When Michael Isikoff later called for comment about Rove being Cooper’s source (according to Hubris), Luskin got Isikoff to read him Cooper’s entire email to his Time editors, revealing precisely what evidence there was against Rove.

And, apparently, Woodward passed his own information on to Rove, presumably revealing that Armitage had revealed Plame’s identity to him in mid-June.

MR. WOODWARD: And you know what? The special prosecutor, Fitzgerald, in a way, has discovered that there is an underground railroad of information in Washington. You’re smiling because no one knows more about it than you.

MR. BERNSTEIN: Well, you were down there.

MR. WOODWARD: Well, you talk to people, you talk to somebody in the White House or the CIA or the Democratic Party, and you say, "I’ve heard or I understand; what are you hearing?" And one of the discoveries in all of this is that reporters, in asking questions, convey information to even somebody like Karl Rove.

Meet the Press, July 17, 2005

Along the course of the investigation, then, Rove collected:

  • [Presumably] Details on FBI suspicions of the cover story he concocted with Novak
  • Confirmation that Cooper considered Rove his original source
  • The entire content of Cooper’s most revelatory evidence regarding his Rove conversation
  • Details of Woodward’s involvement that helped impugn the best witness against Rove

That collection of information served him pretty well, as it turns out.

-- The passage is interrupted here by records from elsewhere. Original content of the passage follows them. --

## C1-unit interconversion, prokaryotes (module M00140, complete in this genome)
1) Tetrahydrofolate => 5,10-Methylenetetrahydrofolate. 5,10-Methylenetetrahydrofolate + Glycine + H2O <=> Tetrahydrofolate + L-Serine (R00945, EC 2.1.2.1). Catalysed by glycine hydroxymethyltransferase: glyA (ENLAB_13360).
2) 5,10-Methylenetetrahydrofolate <=> 5,10-Methenyltetrahydrofolate. 5,10-Methylenetetrahydrofolate + NADP+ <=> 5,10-Methenyltetrahydrofolate + NADPH (R01220, EC 1.5.1.5). Catalysed by methylenetetrahydrofolate dehydrogenase (NADP+) / methenyltetrahydrofolate cyclohydrolase: folD (ENLAB_04430).
3) 5,10-Methenyltetrahydrofolate <=> 10-Formyltetrahydrofolate. 5,10-Methenyltetrahydrofolate + H2O <=> 10-Formyltetrahydrofolate + H+ (R01655, EC 3.5.4.9). Catalysed by methylenetetrahydrofolate dehydrogenase (NADP+) / methenyltetrahydrofolate cyclohydrolase: folD.
4) 10-Formyltetrahydrofolate => Tetrahydrofolate. Tetrahydrofolate + Formate + ATP <=> ADP + Orthophosphate + 10-Formyltetrahydrofolate (R00943, EC 6.3.4.3). Catalysed by formate--tetrahydrofolate ligase: fhs (ENLAB_01040).

## Pimeloyl-ACP biosynthesis, BioC-BioH pathway, malonyl-ACP => pimeloyl-ACP (module M00572, partly present)
1) Malonyl-[acyl-carrier protein] => Malonyl-[acp] methyl ester. Reaction R09543. No gene of this genome is placed on this step.
2) Malonyl-[acp] methyl ester => 3-Ketoglutaryl-[acp] methyl ester. Malonyl-[acp] methyl ester + Malonyl-[acyl-carrier protein] <=> 3-Ketoglutaryl-[acp] methyl ester + CO2 + Acyl-carrier protein (R10115, EC 2.3.1.179). Catalysed by 3-oxoacyl-[acyl-carrier-protein] synthase II: fabB (ENLAB_03150).
3) 3-Ketoglutaryl-[acp] methyl ester => 3-Hydroxyglutaryl-[acp] methyl ester. 3-Ketoglutaryl-[acp] methyl ester + NADPH + H+ <=> 3-Hydroxyglutaryl-[acp] methyl ester + NADP+ (R10116, EC 1.1.1.100). Catalysed by 3-oxoacyl-[acyl-carrier protein] reductase: fabG_1 (ENLAB_03160), fabG_2 (ENLAB_21540).
4) 3-Hydroxyglutaryl-[acp] methyl ester => Enoylglutaryl-[acp] methyl ester. 3-Hydroxyglutaryl-[acp] methyl ester <=> Enoylglutaryl-[acp] methyl ester + H2O (R10117, EC 4.2.1.59). Catalysed by 3-hydroxyacyl-[acyl-carrier-protein] dehydratase: fabA_1 (ENLAB_00630), fabA_2 (ENLAB_03130).
5) Enoylglutaryl-[acp] methyl ester => Glutaryl-[acp] methyl ester. Enoylglutaryl-[acp] methyl ester + NADPH + H+ <=> Glutaryl-[acp] methyl ester + NADP+ (R10118, EC 1.3.1.10). Catalysed by enoyl-[acyl-carrier protein] reductase I: fabI (ENLAB_00620).
6) Glutaryl-[acp] methyl ester => 3-Ketopimeloyl-[acp] methyl ester. Glutaryl-[acp] methyl ester + Malonyl-[acyl-carrier protein] <=> 3-Ketopimeloyl-[acp] methyl ester + CO2 + Acyl-carrier protein (R10119, EC 2.3.1.179). Catalysed by 3-oxoacyl-[acyl-carrier-protein] synthase II: fabB.
7) 3-Ketopimeloyl-[acp] methyl ester => 3-Hydroxypimeloyl-[acp] methyl ester. 3-Ketopimeloyl-[acp] methyl ester + NADPH + H+ <=> 3-Hydroxypimeloyl-[acp] methyl ester + NADP+ (R10120, EC 1.1.1.100). Catalysed by 3-oxoacyl-[acyl-carrier protein] reductase: fabG_1, fabG_2.
8) 3-Hydroxypimeloyl-[acp] methyl ester => Enoylpimeloyl-[acp] methyl ester. 3-Hydroxypimeloyl-[acp] methyl ester <=> Enoylpimeloyl-[acp] methyl ester + H2O (R10121, EC 4.2.1.59). Catalysed by 3-hydroxyacyl-[acyl-carrier-protein] dehydratase: fabA_1, fabA_2.
9) Enoylpimeloyl-[acp] methyl ester => Pimeloyl-[acyl-carrier protein] methyl ester. Enoylpimeloyl-[acp] methyl ester + NADPH + H+ <=> Pimeloyl-[acyl-carrier protein] methyl ester + NADP+ (R10122, EC 1.3.1.10). Catalysed by enoyl-[acyl-carrier protein] reductase I: fabI.
10) Pimeloyl-[acyl-carrier protein] methyl ester => Pimeloyl-[acyl-carrier protein]. Reaction R09725. No gene of this genome is placed on this step.

## De novo pyrimidine biosynthesis, glutamine (+ PRPP) => UMP (module M00051, partly present)
1) L-Glutamine => Carbamoyl phosphate. 2 ATP + L-Glutamine + HCO3- + H2O <=> 2 ADP + Orthophosphate + L-Glutamate + Carbamoyl phosphate (R00575, EC 6.3.5.5). Catalysed by carbamoyl-phosphate synthase large subunit: carB (ENLAB_01140); carbamoyl-phosphate synthase small subunit: carA (ENLAB_01130).
2) Carbamoyl phosphate => N-Carbamoyl-L-aspartate. Carbamoyl phosphate + L-Aspartate <=> Orthophosphate + N-Carbamoyl-L-aspartate (R01397, EC 2.1.3.2). Catalysed by aspartate carbamoyltransferase catalytic subunit: pyrB (ENLAB_01110).
3) N-Carbamoyl-L-aspartate => (S)-Dihydroorotate. (S)-Dihydroorotate + H2O <=> N-Carbamoyl-L-aspartate (R01993, EC 3.5.2.3). Catalysed by dihydroorotase: pyrC (ENLAB_01120).
4) (S)-Dihydroorotate => Orotate. (S)-Dihydroorotate + Fumarate <=> Orotate + Succinate (R01867, EC 1.3.98.1). Catalysed by dihydroorotate dehydrogenase (fumarate): pyrD_2 (ENLAB_32560). Alternatively: (S)-Dihydroorotate + NAD+ <=> Orotate + H+ + NADH (R01869, EC 1.3.1.14). Catalysed by dihydroorotate dehydrogenase electron transfer subunit: ubiB (ENLAB_01150); dihydroorotate dehydrogenase (NAD+) catalytic subunit: pyrD_1 (ENLAB_01160).
5) Orotate + 5-Phospho-alpha-D-ribose 1-diphosphate => Orotidine 5'-phosphate. Orotidine 5'-phosphate + Diphosphate <=> Orotate + 5-Phospho-alpha-D-ribose 1-diphosphate (R01870, EC 2.4.2.10). Catalysed by orotate phosphoribosyltransferase: pyrE (ENLAB_01180).
6) Orotidine 5'-phosphate => UMP. Orotidine 5'-phosphate <=> UMP + CO2 (R00965, EC 4.1.1.23). Catalysed by orotidine-5'-phosphate decarboxylase: pyrF (ENLAB_01170).

## Adenine ribonucleotide biosynthesis, IMP => ADP,ATP (module M00049, partly present)
1) IMP => N6-(1,2-Dicarboxyethyl)-AMP. GTP + IMP + L-Aspartate <=> GDP + Orthophosphate + N6-(1,2-Dicarboxyethyl)-AMP (R01135, EC 6.3.4.4). Catalysed by adenylosuccinate synthase: purA (ENLAB_18430).
2) N6-(1,2-Dicarboxyethyl)-AMP => AMP. N6-(1,2-Dicarboxyethyl)-AMP <=> Fumarate + AMP (R01083, EC 4.3.2.2). Catalysed by adenylosuccinate lyase: purB (ENLAB_31220).
3) AMP => ADP. ATP + AMP <=> 2 ADP (R00127, EC 2.7.4.3). Catalysed by adenylate kinase: adk (ENLAB_21180).
4) ADP => ATP. Reaction R00331. No gene of this genome is placed on this step.

## Pyrimidine ribonucleotide biosynthesis, UMP => UDP/UTP,CDP/CTP (module M00052, partly present)
1) UMP <=> UDP. ATP + UMP <=> ADP + UDP (R00158, EC 2.7.4.22). Catalysed by uridylate kinase: pyrH (ENLAB_28570).
2) UDP <=> UTP. Reaction R00156. No gene of this genome is placed on this step.
3) UTP => CTP. ATP + UTP + Ammonia <=> ADP + Orthophosphate + CTP (R00571, EC 6.3.4.2). Catalysed by CTP synthase: pyrG (ENLAB_11540). Alternatively: ATP + UTP + L-Glutamine + H2O <=> ADP + Orthophosphate + CTP + L-Glutamate (R00573, EC 6.3.4.2). Catalysed by CTP synthase: pyrG.
4) CTP <=> CDP. Reaction R00570. No gene of this genome is placed on this step.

Now, the Republicans on HJC somewhat surprisingly supported making Dana Jill Simpson’s deposition public. But looked at from this perspective, that seems to make sense, too.

To which all I can suggest is that Dana Jill Simpson avoid talking to the known members of the underground railroad–people like Isikoff and Woodward (I gotta say, I’ve got my suspicions about a number of people at MSNBC, too, so don’t give anything in writing to Abrams, either). And journalists? Please be a little responsible when speaking with Gold Bars Luskin. I shouldn’t have to say this, journalist’s job is not to provide information that will help criminal suspects go free.